The emotional events that we experience often elicit shifts in valence and arousal. In other words, as compared to a neutral state, emotional events tend to evoke pleasure or displeasure as well as subjective and physiological arousal. Although shifts in both dimensions often occur when emotion is elicited in real-world contexts, in laboratory settings the influences of these dimensions can be distinguished. Most commonly, this is achieved by selecting stimuli that elicit shifts in one primary dimension or by matching stimuli on one dimension (e.g., valence) and then examining how a change in the other dimension (e.g., arousal) affects memory.

In a series of studies, Kensinger and Corkin (2003, 2004; see Kensinger, 2004, for a review) demonstrated that the presence of either the valence or the arousal dimension (i.e., a change from neutral in either direction) was sufficient to elicit memory enhancements (Kensinger & Corkin, 2003): Words that evoked changes in arousal but not valence (“high-arousal stimuli”) were remembered better than words that elicited neither changes in arousal nor valence, and a similar memory benefit also was revealed for words that evoked changes in valence but not arousal (“valence-only stimuli”). A memory advantage for valenced stimuli, regardless of their arousal, has also been demonstrated using a large corpus of linguistic stimuli (Adelman & Estes, 2013), confirming that shifts in the valence dimension are sufficient to elicit memory benefits. Importantly, however, the mechanisms underlying the valence-only and high-arousal enhancements appear to differ: Kensinger and Corkin (2004) noted that high-arousal stimuli were remembered well even when attention was divided during encoding, whereas memory for the valence-only stimuli was dramatically reduced when attention was divided. In fact, under conditions of divided attention, memory for the valence-only stimuli was no longer greater than memory for neutral words, and the memory enhancement for high-arousal stimuli remained intact (Kensinger & Corkin, 2004).

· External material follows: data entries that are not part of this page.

[De novo pyrimidine biosynthesis, glutamine (+ PRPP) => UMP (module M00051, partly present)]
Step 1: L-Glutamine => Carbamoyl phosphate. 2 ATP + L-Glutamine + HCO3- + H2O <=> 2 ADP + Orthophosphate + L-Glutamate + Carbamoyl phosphate (R00575, EC 6.3.5.5). Catalysed by carbamoyl-phosphate synthase large subunit: carB (K649_04220); carbamoyl-phosphate synthase small subunit: K649_09030.
Step 2: Carbamoyl phosphate => N-Carbamoyl-L-aspartate. Carbamoyl phosphate + L-Aspartate <=> Orthophosphate + N-Carbamoyl-L-aspartate (R01397, EC 2.1.3.2). Catalysed by aspartate carbamoyltransferase catalytic subunit: pyrB (K649_03420).
Step 3: N-Carbamoyl-L-aspartate <=> (S)-Dihydroorotate. (S)-Dihydroorotate + H2O <=> N-Carbamoyl-L-aspartate (R01993, EC 3.5.2.3). Catalysed by dihydroorotase: pyrC (K649_03415).
Step 4: (S)-Dihydroorotate <=> Orotate. (S)-Dihydroorotate + Quinone <=> Orotate + Hydroquinone (R01868, EC 1.3.5.2). Catalysed by dihydroorotate dehydrogenase: K649_00930.
Step 5: Orotate + 5-Phospho-alpha-D-ribose 1-diphosphate <=> Orotidine 5'-phosphate. Orotidine 5'-phosphate + Diphosphate <=> Orotate + 5-Phospho-alpha-D-ribose 1-diphosphate (R01870, EC 2.4.2.10). Catalysed by orotate phosphoribosyltransferase: pyrE (K649_09680).
Step 6: Orotidine 5'-phosphate => UMP. Orotidine 5'-phosphate <=> UMP + CO2 (R00965, EC 4.1.1.23). Catalysed by orotidine-5'-phosphate decarboxylase: K649_12185.

[Pyrimidine deoxyribonucleotide biosynthesis, UDP => dTTP (module M00938, partly present)]
Step 1: UDP => dUDP. Reaction R02018 (K649_12080, K649_04485, K649_04480), as in step 7 of module M00053.
Step 2: dUDP <=> dUTP. Reaction R02331 (ndk), as in step 8 of module M00053.
Step 3: dUTP => dUMP. Reaction R02100. No gene of this genome is placed on this step.
Step 4: dUMP => dTMP. dUMP + 5,10-Methylenetetrahydrofolate <=> Dihydrofolate + dTMP (R02101, EC 2.1.1.45). Catalysed by thymidylate synthase: thyA (K649_13290).
Step 5: dTMP => dTDP. ATP + dTMP <=> ADP + dTDP (R02094, EC 2.7.4.9). Catalysed by dTMP kinase: K649_10025.
Step 6: dTDP <=> dTTP. ATP + dTDP <=> ADP + dTTP (R02093, EC 2.7.4.6). Catalysed by nucleoside-diphosphate kinase: ndk.

[Further reactions]
* Uracil => UMP. UMP + Diphosphate <=> Uracil + 5-Phospho-alpha-D-ribose 1-diphosphate (R00966, EC 2.4.2.9). Catalysed by uracil phosphoribosyltransferase: K649_10560; pyrimidine operon attenuation protein / uracil phosphoribosyltransferase: K649_03425.
* UMP => Uridine. UMP + H2O <=> Uridine + Orthophosphate (R00963, EC 3.1.3.5). Catalysed by 5'/3'-nucleotidase: surE (K649_05150), K649_05665; 5'-nucleotidase / UDP-sugar diphosphatase: K649_09310.
* Uridine => UMP. ATP + Uridine <=> ADP + UMP (R00964, EC 2.7.1.48). Catalysed by uridine kinase: K649_10710.
* Uracil <=> Pseudouridine 5'-phosphate. Uracil + D-Ribose 5-phosphate <=> Pseudouridine 5'-phosphate + H2O (R01055, EC 4.2.1.70). Catalysed by pseudouridylate synthase: K649_04970.
* Uridine => UMP. UTP + Uridine <=> UDP + UMP (R00967). Catalysed by uridine kinase: K649_10710.
* Uridine => UMP. GTP + Uridine <=> GDP + UMP (R00968, EC 2.7.1.48). Catalysed by uridine kinase: K649_10710.
* Uridine => UMP. ITP + Uridine <=> IDP + UMP (R00970). Catalysed by uridine kinase: K649_10710.
* Uridine <=> Uracil. Uridine + Orthophosphate <=> Uracil + alpha-D-Ribose 1-phosphate (R01876, EC 2.4.2.3). Catalysed by uridine phosphorylase: K649_11555.
* Uridine => UMP. dGTP + Uridine <=> dGDP + UMP (R01880). Catalysed by uridine kinase: K649_10710.
* Uridine => UMP. dTTP + Uridine <=> dTDP + UMP (R02097). Catalysed by uridine kinase: K649_10710.
* Uridine => UMP. dCTP + Uridine <=> dCDP + UMP (R02327). Catalysed by uridine kinase: K649_10710.
* Uridine => UMP. dUTP + Uridine <=> dUDP + UMP (R02332). Catalysed by uridine kinase: K649_10710.
* dUMP => dUDP. ATP + dUMP <=> ADP + dUDP (R02098, EC 2.7.4.9). Catalysed by dTMP kinase: K649_10025.
* dUMP => Deoxyuridine. dUMP + H2O <=> Deoxyuridine + Orthophosphate (R02102, EC 3.1.3.5). Catalysed by 5'/3'-nucleotidase: surE, K649_05665; 5'-nucleotidase / UDP-sugar diphosphatase: K649_09310.
* Deoxyuridine => dUMP. ATP + Deoxyuridine <=> ADP + dUMP (R02099, EC 2.7.1.21). Catalysed by thymidine kinase: K649_06425.
* Deoxyuridine <=> Uracil. Deoxyuridine + Orthophosphate <=> Uracil + 2-Deoxy-D-ribose 1-phosphate (R02484, EC 2.4.2.3). Catalysed by uridine phosphorylase: K649_11555.
* dTMP => Thymidine. dTMP + H2O <=> Thymidine + Orthophosphate (R01569, EC 3.1.3.5). Catalysed by 5'/3'-nucleotidase: surE, K649_05665; 5'-nucleotidase / UDP-sugar diphosphatase: K649_09310.
* Thymidine => dTMP. ATP + Thymidine <=> ADP + dTMP (R01567, EC 2.7.1.21). Catalysed by thymidine kinase: K649_06425.
* dTTP => dTMP. dTTP + H2O <=> dTMP + Diphosphate (R11323, EC 3.6.1.-). Catalysed by nucleoside triphosphate pyrophosphatase: K649_11345.
* UTP => UMP. UTP + H2O <=> UMP + Diphosphate (R00662, EC 3.6.1.-). Catalysed by nucleoside triphosphate pyrophosphatase: K649_11345.
* CTP => CMP. CTP + H2O <=> CMP + Diphosphate (R00515, EC 3.6.1.-). Catalysed by nucleoside triphosphate pyrophosphatase: K649_11345.
* Cytidine => CMP. ATP + Cytidine <=> ADP + CMP (R00513, EC 2.7.1.48). Catalysed by uridine kinase: K649_10710.
* CMP => Cytidine. CMP + H2O <=> Cytidine + Orthophosphate (R00511, EC 3.1.3.5). Catalysed by 5'/3'-nucleotidase: surE, K649_05665; 5'-nucleotidase / UDP-sugar diphosphatase: K649_09310.
* Cytidine => CMP. UTP + Cytidine <=> UDP + CMP (R00516). Catalysed by uridine kinase: K649_10710.
* CMP <=> CDP. ATP + CMP <=> ADP + CDP (R00512, EC 2.7.4.25). Catalysed by CMP/dCMP kinase: K649_02015.
* dCMP => Deoxycytidine. dCMP + H2O <=> Deoxycytidine + Orthophosphate (R01664, EC 3.1.3.5). Catalysed by 5'/3'-nucleotidase: surE, K649_05665; 5'-nucleotidase / UDP-sugar diphosphatase: K649_09310.
* Deoxycytidine => dCMP. ATP + Deoxycytidine <=> ADP + dCMP (R01666, EC 2.7.1.74). Catalysed by deoxyadenosine/deoxycytidine kinase: K649_09620.
* dCMP <=> dCDP. ATP + dCMP <=> ADP + dCDP (R01665, EC 2.7.4.25). Catalysed by CMP/dCMP kinase: K649_02015.
* 2'-Deoxy-5-hydroxymethylcytidine-5'-diphosphate => 2'-Deoxy-5-hydroxymethylcytidine-5'-triphosphate. 2'-Deoxy-5-hydroxymethylcytidine-5'-diphosphate + ATP <=> 2'-Deoxy-5-hydroxymethylcytidine-5'-triphosphate + ADP (R00139, EC 2.7.4.6). Catalysed by nucleoside-diphosphate kinase: ndk.
* Deoxycytidine => Deoxyuridine. Deoxycytidine + H2O <=> Deoxyuridine + Ammonia (R02485, EC 3.5.4.5). Catalysed by cytidine deaminase: K649_13385.
* dCTP => dUTP. dCTP + H2O <=> dUTP + Ammonia (R02325, EC 3.5.4.13). Catalysed by dCTP deaminase: dcd (K649_08365).
* Cytidine => CMP. GTP + Cytidine <=> GDP + CMP (R00517, EC 2.7.1.48). Catalysed by uridine kinase: K649_10710.
* Cytidine => CMP. dATP + Cytidine <=> dADP + CMP (R01548). Catalysed by uridine kinase: K649_10710.
* Cytidine => Uridine. Cytidine + H2O <=> Uridine + Ammonia (R01878, EC 3.5.4.5). Catalysed by cytidine deaminase: K649_13385.
* Cytidine => CMP. dGTP + Cytidine <=> dGDP + CMP (R02091). Catalysed by uridine kinase: K649_10710.
* Cytidine => CMP. dCTP + Cytidine <=> dCDP + CMP (R02371). Catalysed by uridine kinase: K649_10710.
* Cytidine => CMP. dUTP + Cytidine <=> dUDP + CMP (R02372). Catalysed by uridine kinase: K649_10710.
* 2',3'-Cyclic UMP => 3'-UMP. 2',3'-Cyclic UMP + H2O <=> 3'-UMP (R03538, EC 3.1.4.16). Catalysed by 2',3'-cyclic-nucleotide 2'-phosphodiesterase / phosphoenolpyruvate phosphatase: K649_15335.
* 3'-UMP => Uridine. 3'-UMP + H2O <=> Uridine + Orthophosphate (R01877, EC 3.1.3.6). Catalysed by 5'/3'-nucleotidase: surE, K649_05665.
* 2',3'-Cyclic CMP => 3'-CMP. 2',3'-Cyclic CMP + H2O <=> 3'-CMP (R03929, EC 3.1.4.16). Catalysed by 2',3'-cyclic-nucleotide 2'-phosphodiesterase / phosphoenolpyruvate phosphatase: K649_15335.
* 3'-CMP => Cytidine. 3'-CMP + H2O <=> Cytidine + Orthophosphate (R02370, EC 3.1.3.6). Catalysed by 5'/3'-nucleotidase: surE, K649_05665.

These behavioral results pointed to dissociable mechanisms supporting the memory benefits for high-arousal and valence-only stimuli and suggested that the memory benefits for the former may occur relatively automatically and the memory benefits for the latter may be linked to more controlled encoding processes. This conclusion is generally consistent with evidence from event-related potentials (ERPs), which suggests arousal is processed faster than valence (Jhean-Larose, Leveau, & Denhière, 2014; Recio, Conrad, Hansen, & Jacobs, 2014; Styliadis, Ioannides, Bamidis, & Papadelis, 2015). In terms of memory encoding, across a range of paradigms, arousing stimuli have been remembered well even when attention is divided (Kern, Libkuman, Otani, & Holmes, 2005; Steinmetz, Waring, & Kensinger, 2014), although the effect may be stronger for negative stimuli than for positive stimuli (Kang, Wang, Surina, & Lü, 2014). Moreover, associations between pairs of high-arousal stimuli can be formed rapidly (Murray & Kensinger, 2013b) and remembered better than neutral stimuli even when attention is divided (Maddox, Naveh-Benjamin, Old, & Kilb, 2012). Debates continue about whether these memory enhancements for high-arousal information occur automatically or whether the processing of that information may be prioritized at the expense of other concurrent processes (Pottage & Schaefer, 2012). But importantly, even if a prioritization explanation is correct, it still appears that the prioritization itself occurs relatively automatically. For instance, high-arousal stimuli typically attract attention and resources (see Bröckelmann et al., 2011; Schmidt, Belopolsky, & Theeuwes, 2015) even when participants are instructed to attend to other concurrent tasks or to ignore those stimuli (see Iordan, Dolcos, & Dolcos, 2013, for a review). Memory enhancements for valence-only stimuli, by contrast, appear to be linked to additional engagement of the same types of controlled, elaborative processes that typically support memory. Thus, when attention is divided, these benefits disappear (Kang et al., 2014; Kensinger & Corkin, 2004), and older adults, who have difficulty engaging elaborative encoding processes show less memory enhancement for valence-only stimuli than for high-arousal stimuli (Kensinger, 2008).

Neuroimaging (functional magnetic resonance imaging; fMRI) studies have provided further evidence of this dissociation. Memory for high-arousal stimuli is linked to engagement of the amygdala at encoding (Kensinger & Corkin, 2004; Mickley & Kensinger, 2008; Steinmetz, Schmidt, Zucker, & Kensinger, 2012) and to correlations between amygdala and hippocampal activity (Fastenrath et al., 2014; Kensinger & Corkin, 2004; Leal, Tighe, Jones, & Yassa, 2014; Richardson, Strange, & Dolan, 2004). By contrast, memory for valence-only stimuli are linked to additional engagement of the same prefrontal cortex (PFC) and hippocampal processes that support memory for neutral information (Kensinger & Corkin, 2004; Steinmetz & Kensinger, 2009).

Although these prior studies demonstrate that the presence of either valence or arousal is sufficient to elicit memory enhancements, in everyday life, these dimensions tend to co-occur. Events that are highly valenced are also arousing, and vice-versa (see Bradley & Lang, 1991; Lang, Bradley, & Cuthbert, 2008, for distribution of stimuli in this two-dimensional space). Extensive research has therefore focused on the combined influences of valence and arousal on memory: How is memory affected when events are highly arousing and also pleasant or unpleasant?

Decades of research has confirmed that these emotional events are more likely to be remembered than neutral ones and can have a shallower forgetting curve than emotional items. Among the first demonstrations of this memory enhancement were demonst...